Are there laws restricting polls, similar to laws restricting advertisements?
Polls can ask questions that contain false premises, or an hypothetical assumption that is so unlikely that just saying "what if" is in itself a claim that the hypothesis is not absurd on its face, which could be seen as a lie. They can present options that don't exist in the real world, or can't possibly exist or inherently don't make sense and are logically absurd, to the point of "duh, it isn't a thing" (like paying for "renewable" energy).
Are there laws either restricting the question, or forcing pollster to at least propose as an answer "your assertions is false" or "your assertion is not even wrong" or "I reject your question" or "you don't even make sense" or "your terminology is confused" or "you need a crash course on X".

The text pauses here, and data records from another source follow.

Pathway: Pyruvate metabolism - Pseudoalteromonas marina
KEGG pathway pmaa00620
Organism: Pseudoalteromonas marina (Prokaryotes > Bacteria > other Gammaproteobacteria > Pseudoalteromonas)
Class: Metabolism > Carbohydrate metabolism

## Pyruvate oxidation, pyruvate => acetyl-CoA (module M00307, complete in this genome)
Step 1: Pyruvate + Thiamin diphosphate => 2-(alpha-Hydroxyethyl)thiamine diphosphate. Pyruvate + Thiamin diphosphate <=> 2-(alpha-Hydroxyethyl)thiamine diphosphate + CO2 (R00014, EC 1.2.4.1). Catalysed by pyruvate dehydrogenase E1 component: aceE (CPA52_02080).
Step 2: 2-(alpha-Hydroxyethyl)thiamine diphosphate + Enzyme N6-(lipoyl)lysine <=> [Dihydrolipoyllysine-residue acetyltransferase] S-acetyldihydrolipoyllysine + Thiamin diphosphate (R03270, EC 1.2.4.1). Catalysed by pyruvate dehydrogenase E1 component: aceE.
Step 3: [Dihydrolipoyllysine-residue acetyltransferase] S-acetyldihydrolipoyllysine <=> Acetyl-CoA + Enzyme N6-(dihydrolipoyl)lysine. Acetyl-CoA + Enzyme N6-(dihydrolipoyl)lysine <=> CoA + [Dihydrolipoyllysine-residue acetyltransferase] S-acetyldihydrolipoyllysine (R02569, EC 2.3.1.12). Catalysed by pyruvate dehydrogenase E2 component (dihydrolipoyllysine-residue acetyltransferase): aceF (CPA52_02085).
  Alternative to steps 1-3: Pyruvate => Acetyl-CoA. Pyruvate + CoA + NAD+ <=> Acetyl-CoA + CO2 + NADH + H+ (R00209, EC 1.2.1.104). Catalysed by pyruvate dehydrogenase E1 component: aceE; dihydrolipoyl dehydrogenase: lpdA (CPA52_02090), CPA52_11905; pyruvate dehydrogenase E2 component (dihydrolipoyllysine-residue acetyltransferase): aceF.
Step 4: Enzyme N6-(dihydrolipoyl)lysine <=> Enzyme N6-(lipoyl)lysine. Enzyme N6-(dihydrolipoyl)lysine + NAD+ <=> Enzyme N6-(lipoyl)lysine + NADH + H+ (R07618, EC 1.8.1.4). Catalysed by dihydrolipoyl dehydrogenase: lpdA, CPA52_11905.

## Phosphate acetyltransferase-acetate kinase pathway, acetyl-CoA => acetate (module M00579, complete in this genome)
Step 1: Acetyl-CoA <=> Acetyl phosphate. Acetyl-CoA + Orthophosphate <=> CoA + Acetyl phosphate (R00230, EC 2.3.1.8). Catalysed by phosphate acetyltransferase: CPA52_07185.
Step 2: Acetyl phosphate <=> Acetate. ATP + Acetate <=> ADP + Acetyl phosphate (R00315, EC 2.7.2.1). Catalysed by acetate kinase: CPA52_07190.

## Further reactions
  (S)-Malate <=> Pyruvate + CO2. (S)-Malate + NADP+ <=> Pyruvate + CO2 + NADPH + H+ (R00216, EC 1.1.1.40). Catalysed by malate dehydrogenase (oxaloacetate-decarboxylating)(NADP+): CPA52_14385.
  Oxaloacetate <=> (S)-Malate. (S)-Malate + NAD+ <=> Oxaloacetate + NADH + H+ (R00342, EC 1.1.1.37). Catalysed by malate dehydrogenase: CPA52_02125.
  Phosphoenolpyruvate => Pyruvate. ATP + Pyruvate <=> ADP + Phosphoenolpyruvate (R00200, EC 2.7.1.40). Catalysed by pyruvate kinase: pyk (CPA52_07545).
  Acetate <=> Acetyl adenylate. ATP + Acetate <=> Diphosphate + Acetyl adenylate (R00316, EC 6.2.1.1). Catalysed by acetyl-CoA synthetase: acs (CPA52_12225).
  Acetyl adenylate <=> Acetyl-CoA. Acetyl adenylate + CoA <=> AMP + Acetyl-CoA (R00236, EC 6.2.1.1). Catalysed by acetyl-CoA synthetase: acs.
  Acetyl-CoA => Acetoacetyl-CoA. 2 Acetyl-CoA <=> CoA + Acetoacetyl-CoA (R00238, EC 2.3.1.9). Catalysed by acetyl-CoA C-acetyltransferase: CPA52_07800, CPA52_08425.
  (S)-Malate <=> Pyruvate. (S)-Malate + NAD+ <=> Pyruvate + CO2 + NADH + H+ (R00214, EC 1.1.1.38). Catalysed by malate dehydrogenase (oxaloacetate-decarboxylating): CPA52_08300.
  Acetyl-CoA => Malonyl-CoA. ATP + Acetyl-CoA + HCO3- <=> ADP + Orthophosphate + Malonyl-CoA (R00742, EC 6.4.1.2). Catalysed by acetyl-CoA carboxylase, biotin carboxylase subunit: accC (CPA52_01465); acetyl-CoA carboxylase carboxyl transferase subunit alpha: CPA52_05200; acetyl-CoA carboxylase carboxyl transferase subunit beta: CPA52_04875; acetyl-CoA carboxylase biotin carboxyl carrier protein: accB (CPA52_01460).
  Acetyl-CoA => alpha-Isopropylmalate. alpha-Isopropylmalate + CoA <=> Acetyl-CoA + 3-Methyl-2-oxobutanoic acid + H2O (R01213, EC 2.3.3.13). Catalysed by 2-isopropylmalate synthase: CPA52_15415.
  (R)-Lactate <=> Pyruvate. (R)-Lactate + NAD+ <=> Pyruvate + NADH + H+ (R00704, EC 1.1.1.28). Catalysed by D-lactate dehydrogenase: CPA52_06440.
  Oxaloacetate <=> Phosphoenolpyruvate. ATP + Oxaloacetate <=> ADP + Phosphoenolpyruvate + CO2 (R00341, EC 4.1.1.49). Catalysed by phosphoenolpyruvate carboxykinase (ATP): CPA52_14875.
  Phosphoenolpyruvate => Pyruvate. Nucleoside triphosphate + Pyruvate <=> NDP + Phosphoenolpyruvate (R02320, EC 2.7.1.40). Catalysed by pyruvate kinase: pyk.
  Oxaloacetate => Pyruvate. Oxaloacetate + 2 Sodium cation <=> Pyruvate + CO2 + 2 Sodium cation (R12212, EC 7.2.4.2). Catalysed by oxaloacetate decarboxylase (Na+ extruding) subunit alpha: oadA (CPA52_02880); oxaloacetate decarboxylase (Na+ extruding) subunit gamma: CPA52_02875; carboxybiotin decarboxylase: CPA52_02885.
  (S)-Malate <=> Fumarate. (S)-Malate <=> Fumarate + H2O (R01082, EC 4.2.1.2). Catalysed by fumarate hydratase, class I: CPA52_09980; fumarate hydratase, class II: aspA (CPA52_15780).
  Ethanol <=> Acetaldehyde. Ethanol + NADP+ <=> Acetaldehyde + NADPH + H+ (R00746, EC 1.1.1.2). Catalysed by alcohol dehydrogenase (NADP+): CPA52_04210.
  Ethanol <=> Acetaldehyde. Ethanol + NAD+ <=> Acetaldehyde + NADH + H+ (R00754, EC 1.1.1.1). Catalysed by S-(hydroxymethyl)glutathione dehydrogenase / alcohol dehydrogenase: CPA52_07450.
  (R)-S-Lactoylglutathione => (R)-Lactate. (R)-S-Lactoylglutathione + H2O <=> Glutathione + (R)-Lactate (R01736, EC 3.1.2.6). Catalysed by hydroxyacylglutathione hydrolase: gloB (CPA52_05505), CPA52_07520.
  (R)-Lactaldehyde <=> Methylglyoxal. (R)-Lactaldehyde + NAD+ <=> Methylglyoxal + NADH + H+ (R02527, EC 1.1.1.79). Catalysed by glyoxylate/hydroxypyruvate reductase: CPA52_11530.
  (R)-S-Lactoylglutathione <=> Methylglyoxal. (R)-S-Lactoylglutathione <=> Glutathione + Methylglyoxal (R02530, EC 4.4.1.5). Catalysed by lactoylglutathione lyase: gloA (CPA52_08475), gloA (CPA52_10515).

## Compounds on the map
Pyruvate; Acetyl-CoA; Acetate; Oxaloacetate; Succinate; Formate; Thiamin diphosphate; Phosphoenolpyruvate; Malonyl-CoA; Acetaldehyde; Fumarate; (S)-Malate; (S)-Lactate; Acetyl phosphate; (R)-Lactate; Acetoacetyl-CoA; (S)-Lactaldehyde; Ethanol; Methylglyoxal; (R)-Lactaldehyde; (R)-2-Hydroxybutane-1,2,4-tricarboxylate; (R)-2-Ethylmalate; alpha-Isopropylmalate; Acetylenedicarboxylate; (R)-S-Lactoylglutathione; 2-Hydroxyethylenedicarboxylate; 2-(alpha-Hydroxyethyl)thiamine diphosphate; Acetyl adenylate; 2-Propylmalate; Enzyme N6-(lipoyl)lysine; Enzyme N6-(dihydrolipoyl)lysine; [Dihydrolipoyllysine-residue acetyltransferase] S-acetyldihydrolipoyllysine

## Modules complete in this genome
  Phosphate acetyltransferase-acetate kinase pathway, acetyl-CoA => acetate (M00579)
  Pyruvate oxidation, pyruvate => acetyl-CoA (M00307)

## Related pathways
  Glycolysis / Gluconeogenesis; Citrate cycle (TCA cycle); Fatty acid biosynthesis; Alanine, aspartate and glutamate metabolism; Glycine, serine and threonine metabolism; Valine, leucine and isoleucine biosynthesis; Lysine biosynthesis; Glyoxylate and dicarboxylate metabolism; Propanoate metabolism; Butanoate metabolism; Nicotinate and nicotinamide metabolism
Protein modification > methylation > glutamate O-carboxy-methyltransferase
Arabidopsis thaliana, MapMan bin assignment (PLAZA 5.0)

Identifier: 18.10.1
Parent terms: is a Protein modification > methylation

Genes assigned to this bin (2):
- AT3G62000 (S-adenosyl-L-methionine-dependent methyltransferases superfamily protein)
- OMTF3 (S-adenosyl-L-methionine-dependent methyltransferases superfamily protein)
A KEGG organism pathway
Organism: Mucilaginibacter celer (Prokaryotes > Bacteria > Bacteroidota > Mucilaginibacter)

[Genes]
  HYN43_024315: D-alanyl-D-alanine dipeptidase [K08641; EC 3.4.13.22]
  HYN43_009535: D-alanine--D-alanine ligase [K01921; EC 6.3.2.4]
  HYN43_015830: bifunctional UDP-N-acetylmuramoyl-tripeptide:D-alanyl-D-alanine ligase/alanine racemase [K01798; EC 5.1.1.1, 6.3.2.10]
  murF (HYN43_025120): UDP-N-acetylmuramoyl-tripeptide--D-alanyl-D-alanine ligase [K01929; EC 6.3.2.10]
  HYN43_018675: phospho-N-acetylmuramoyl-pentapeptide-transferase [K01000; EC 2.7.8.13]
  murG (HYN43_018660): undecaprenyldiphospho-muramoylpentapeptide beta-N-acetylglucosaminyltransferase [K02563; EC 2.4.1.227]

Name of this pathway: Vancomycin resistance - Mucilaginibacter celer
KEGG pathway muh01502
Class: Human Diseases > Drug resistance: antimicrobial
One subsystem of EMBL GEMs Corynebacterium diphtheriae NCTC11397, a genome-scale metabolic model of Corynebacterium diphtheriae NCTC11397: 5 reactions and 3 genes.
The model file names no subsystems; reactions are grouped by the subsystem or pathway that their identifiers have in BiGG, VMH, KEGG or MetaCyc.

1. FMNH2 dependent monooxygenase
   Reduced FMN + O2 + Taurine -> Aminoacetaldehyde + FMN + H+ + H2O + Sulfite  (cytosol)

2. Aminoacetaldehyde oxidation
   Aminoacetaldehyde + H2O + Nicotinamide adenine dinucleotide -> Glycine + 2 H+ + Nicotinamide adenine dinucleotide - reduced  (cytosol)
   Genes: exaC

3. MSHAMID
   H2O + Bimane conjugated mycothiol (mtb) -> 1D-myo-inositol 2-deoxy-D-glucopyranoside + Acetyl-cystine-bimane  (cytosol)
   Genes: mca

4. Mycothiol synthase
   Acetyl-CoA + Cys-1D-myo-inositol 2-deoxy-D-glucopyranoside -> Coenzyme A + Mycothiol (reduced)  (cytosol)
   Genes: mshD

5. PAPSSH, EC 3.6.2.2
   H2O + 3'-Phosphoadenylyl sulfate -> 2 H+ + Adenosine 3',5'-bisphosphate + Sulfate  (cytosol)

Genes: exaC, mca, mshD

Subsystem: Sulfur metabolism
Pathway: Teichoic acid biosynthesis - Acinetobacter lactucae
KEGG pathway alc00552
Organism: Acinetobacter lactucae (Prokaryotes > Bacteria > other Gammaproteobacteria > Acinetobacter)
Class: Metabolism > Glycan biosynthesis and metabolism

Reactions:
* di-trans,poly-cis-Undecaprenyl diphosphate => di-trans,poly-cis-Undecaprenyl phosphate. di-trans,poly-cis-Undecaprenyl diphosphate + H2O <=> di-trans,poly-cis-Undecaprenyl phosphate + Orthophosphate (R05627, EC 3.6.1.27). Catalysed by undecaprenyl-diphosphatase: OTEC02_03615; undecaprenyl-diphosphatase: OTEC02_16270, OTEC02_18810.
* PolyGroP-WTA + UDP-D-glucose => alpha-Glycosylated WTA. n UDP-D-glucose + PolyGroP-WTA <=> n UDP + alpha-Glycosylated WTA (R12862, EC 2.4.1.52). Catalysed by poly(glycerol-phosphate) alpha-glucosyltransferase: OTEC02_15270.
EMBL GEMs Zunongwangia atlantica 22II14 10F7: Citric Acid Cycle
Organism: Zunongwangia atlantica 22II14 10F7
13 reactions and 14 genes.
The model file names no subsystems; reactions are grouped by the subsystem or pathway that their identifiers have in BiGG, VMH, KEGG or MetaCyc.

1. Oxoglutarate dehydrogenase (dihydrolipoamide S-succinyltransferase), EC 2.3.1.61
   CoA + S Succinyldihydrolipoamide → Succinyl-CoA + Dihydrolipoamide  (cytosol)
   Genes: WP_084841130.1

2. Succinyl-CoA synthetase (ADP-forming), EC 6.2.1.5
   ATP + CoA + Succinate ⇌ ADP + Phosphate + Succinyl-CoA  (cytosol)
   Genes: WP_084841743.1 and WP_084843051.1

3. Fumarase, EC 4.2.1.2
   Fumarate + H2O ⇌ L-Malate  (cytosol)
   Genes: WP_084842760.1

4. Malate dehydrogenase, EC 1.1.1.37
   L-Malate + NAD+ ⇌ H+ + NADH + Oxaloacetate  (cytosol)
   Genes: WP_084841384.1

5. Citrate synthase, EC 2.3.3.3
   Acetyl-CoA + H2O + Oxaloacetate → Citrate + CoA + H+  (cytosol)
   Genes: WP_084841334.1

6. Aconitase, EC 4.2.1.3
   Citrate ⇌ Isocitrate  (cytosol)
   Genes: WP_084840708.1 or WP_084840946.1

7. Aconitase (half-reaction B, Isocitrate hydro-lyase), EC 4.2.1.3
   Cis-Aconitate + H2O ⇌ Isocitrate  (cytosol)
   Genes: WP_084840708.1

8. Isocitrate dehydrogenase (NADP), EC 1.1.1.42
   Isocitrate + NADP+ ⇌ 2-Oxoglutarate + CO2 + NADPH  (cytosol)
   Genes: WP_084842925.1

9. 2-Oxogluterate dehydrogenase, EC 2.3.1.61
   2-Oxoglutarate + CoA + NAD+ → CO2 + NADH + Succinyl-CoA  (cytosol)
   Genes: (WP_084840238.1 and WP_084841129.1 and WP_084841130.1) or (WP_084841129.1 and WP_084841130.1 and WP_084842540.1)

10. 2 oxoglutarate decarboxylase, EC 4.1.1.71
   2-Oxoglutarate + H+ → CO2 + Succinic semialdehyde  (cytosol)
   Genes: WP_084840155.1

11. Aconitase (half-reaction A, Citrate hydro-lyase), EC 4.2.1.3
   Citrate ⇌ Cis-Aconitate + H2O  (cytosol)
   Genes: WP_084840708.1

12. Malate dehydrogenase (ubiquinone 8 as acceptor)
   L-Malate + Ubiquinone-8 → Oxaloacetate + Ubiquinol-8  (cytosol)
   Genes: WP_084839978.1

13. Malate dehydrogenase (menaquinone 8 as acceptor)
   L-Malate + Menaquinone 8 → Menaquinol 8 + Oxaloacetate  (cytosol)
   Genes: WP_084839978.1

Note that "I have no opinion" is categorically not a rejection of the question. It suggest that the person answering the question gave little thought to the issue, not that the person asking gave no thought to the issue what-so-ever.
Other possible lies in polls are list of politicians you will vote or either voted for that are incomplete and without an option "other".
This is especially critical in connection to elections, but not limited to election campaigns or things politicians campaign on. The issue is implicit advocacy in a biased poll later used to say "most people push x or say y or reject z".
(I guess in the US, this could either fall under FEC, FTC, FCC... any agency that regulates any form of communication.)